===== DATA RECORDS
ZNF703
Organism: Homo sapiens
Identifier: Q9H7S9
Protein name: Zinc finger protein 703

Regulation collected from pathway and interaction resources:
1. Binding partners, no direction known: DCAF7 [HINT, IntAct; PMID 21328542, 33961781, 35016035]

Intercellular roles and location: intracellular
Type: protein
Organism: Homo sapiens

Curated causal relations that act on it:
1. CTSG (Cathepsin G) down-regulates the activity of [this protein] by cleavage at Val458 (QATTVTTvGFMPLST).
  Evidence (PMID 2318847; in vitro): Amino acid sequence analysis led to the conclusion that both neutrophil elastase and cathepsin G cleave HC at Ile66, which does not affect HC activity, and at Val439, near the reactive site Leu444, which inactivates HC.
2. ELANE (Neutrophil elastase) down-regulates the activity of [this protein] by cleavage at Val458 (QATTVTTvGFMPLST).
  Evidence (PMID 2318847; in vitro): Amino acid sequence analysis led to the conclusion that both neutrophil elastase and cathepsin G cleave HC at Ile66, which does not affect HC activity, and at Val439, near the reactive site Leu444, which inactivates HC.

Regulated entity: SERPIND1
Identifier: P05546
Protein name: Heparin cofactor 2
SLC6A13
Type: protein
Organism: Homo sapiens
Identifier: Q9NSD5
Protein name: Sodium- and chloride-dependent GABA transporter 2

Curated causal relations that act on it:
85375-15-1 (chemical) down-regulates SLC6A13 by chemical inhibition.
  Evidence (Other; Homo sapiens; Selleck)
Reaction: PMF (MNXM01) [side 1] + 2-aminogalactopyranose (MNXM34882) [side 1] = PMF (MNXM01) [side 2] + 2-aminogalactopyranose (MNXM34882) [side 2]
Mass and charge balanced. Transport between compartments.
Compounds:
- PMF (MNXM01; mnx:PMF), H, charge 1, SMILES [H+]
- 2-aminogalactopyranose (MNXM34882; metacycM:CPD0-1299), C6H14NO5, charge 1, SMILES [NH3+][C@@H]1O[C@H](CO)[C@H](O)[C@H](O)[C@H]1O

The same reaction in each source database:
- ModelSEED: H+ [outside] + 2-aminogalactopyranose [outside] = H+ [inside] + 2-aminogalactopyranose [inside]

Names: TRANS-RXNAVI-26524.ce.brachyexp.CPD0-1299_CPD0-1299

Source identifiers: ModelSEED rxn29632
MetaNetX MNXR178918
Candidate Homo sapiens genes, from OCR of the figure and alias matching: HSPB8, NOD1, NOD2, RIPK2, TRAF2, MKKS, TRAF3, ATG16L1, ATG5, IRF7, ATG12, MAVS, IRF3
Candidate Mus musculus genes, from OCR of the figure and alias matching: Hspb8, Nod1, Nod2, Ripk2, Traf2, Acc, Mkks, Traf3, Atg16l1, Atg5, Irf7, Atg12, Mavs, Irf3

Caption: NOD1 and NOD2 signaling pathways. Sensing of iE-DAP and/or MDP occurs via the LRR domains by NOD1 and NOD2, respectively. Once activated, NOD receptors recruit the kinase RIP2 which can interact with LUBAC and the kinase complex TAK1:TAB. This complex of proteins can activate two different pathways: (1) activation of the IKK complex (NEMO: IKKα: IKKβ) which in turn activates NF-κB nuclear translocation; (2) activation of MAP kinases (eg, p38, ERK, and JNK) will activate the transcription factor AP1. Both NF-κB and MAPK pathways will induce gene expression of pro-inflammatory cytokines and mediators, including anti-microbial peptides (AMP). Alternatively, ER stress triggers the unfolded protein response (UPR) caused by accumulation of unfolded or misfolded proteins and bacterial infection. ER stress activates IRE1α (inositol-requiring enzyme 1α) which recruits TRAF2, NOD receptors, and RIPK2 to the ER membrane and initiates inflammatory response through NF-κB signaling; however, the exact mechanism of NF-κB signaling activation by ER stress is still unclear. A cytosolic UPR (cUPR) has been described that is required for NOD1 and NOD2 complex formation and activation of NF-κB. Upon PGN recognition, the heat-shock protein HSPBB8 is released from the complex with HRI and binds NOD1 or NOD2 allowing the folding and release of these receptors from endomembranes. This pathway is associated with NF-κB activation, although the mechanism is not totally known. At the bacterial entry site on the plasma membrane, NOD2 can recruit the autophagy protein ATG16L1, leading to elimination of intracellular pathogens. NOD1 and NOD2 signaling can also induce type I interferon expression. NOD2-RIPK2 activates TRAF3 which recruits TBK1 and induces the IFN-β transcription factor IRF7. In addition, NOD2 is also activated by sensing of virus-derived single-strand RNA (ssRNA). Binding of NOD2/TRAF3 to mitochondrial antiviral signaling (MAVS) induces activation of IRF3 which induces IFN-β gene expression
Paper: NOD1 and NOD2 in inflammatory and infectious diseases. Bruno C. Trindade, et al. Immunol Rev. ;297(1):139-161. PMC8928416, F4
Pathway figure: NOD1 and NOD2 in inflammatory and infectious diseases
==========
# EXERCISE DIRECTIONS:
Your answer should be the exact lines above from the one with "Identifier: P05546" through the one with "Candidate Homo sapiens", both included, and nothing besides.

# REPLY TO THE EXERCISE:
Identifier: P05546
Protein name: Heparin cofactor 2
SLC6A13
Type: protein
Organism: Homo sapiens
Identifier: Q9NSD5
Protein name: Sodium- and chloride-dependent GABA transporter 2

Curated causal relations that act on it:
85375-15-1 (chemical) down-regulates SLC6A13 by chemical inhibition.
  Evidence (Other; Homo sapiens; Selleck)
Reaction: PMF (MNXM01) [side 1] + 2-aminogalactopyranose (MNXM34882) [side 1] = PMF (MNXM01) [side 2] + 2-aminogalactopyranose (MNXM34882) [side 2]
Mass and charge balanced. Transport between compartments.
Compounds:
- PMF (MNXM01; mnx:PMF), H, charge 1, SMILES [H+]
- 2-aminogalactopyranose (MNXM34882; metacycM:CPD0-1299), C6H14NO5, charge 1, SMILES [NH3+][C@@H]1O[C@H](CO)[C@H](O)[C@H](O)[C@H]1O

The same reaction in each source database:
- ModelSEED: H+ [outside] + 2-aminogalactopyranose [outside] = H+ [inside] + 2-aminogalactopyranose [inside]

Names: TRANS-RXNAVI-26524.ce.brachyexp.CPD0-1299_CPD0-1299

Source identifiers: ModelSEED rxn29632
MetaNetX MNXR178918
Candidate Homo sapiens genes, from OCR of the figure and alias matching: HSPB8, NOD1, NOD2, RIPK2, TRAF2, MKKS, TRAF3, ATG16L1, ATG5, IRF7, ATG12, MAVS, IRF3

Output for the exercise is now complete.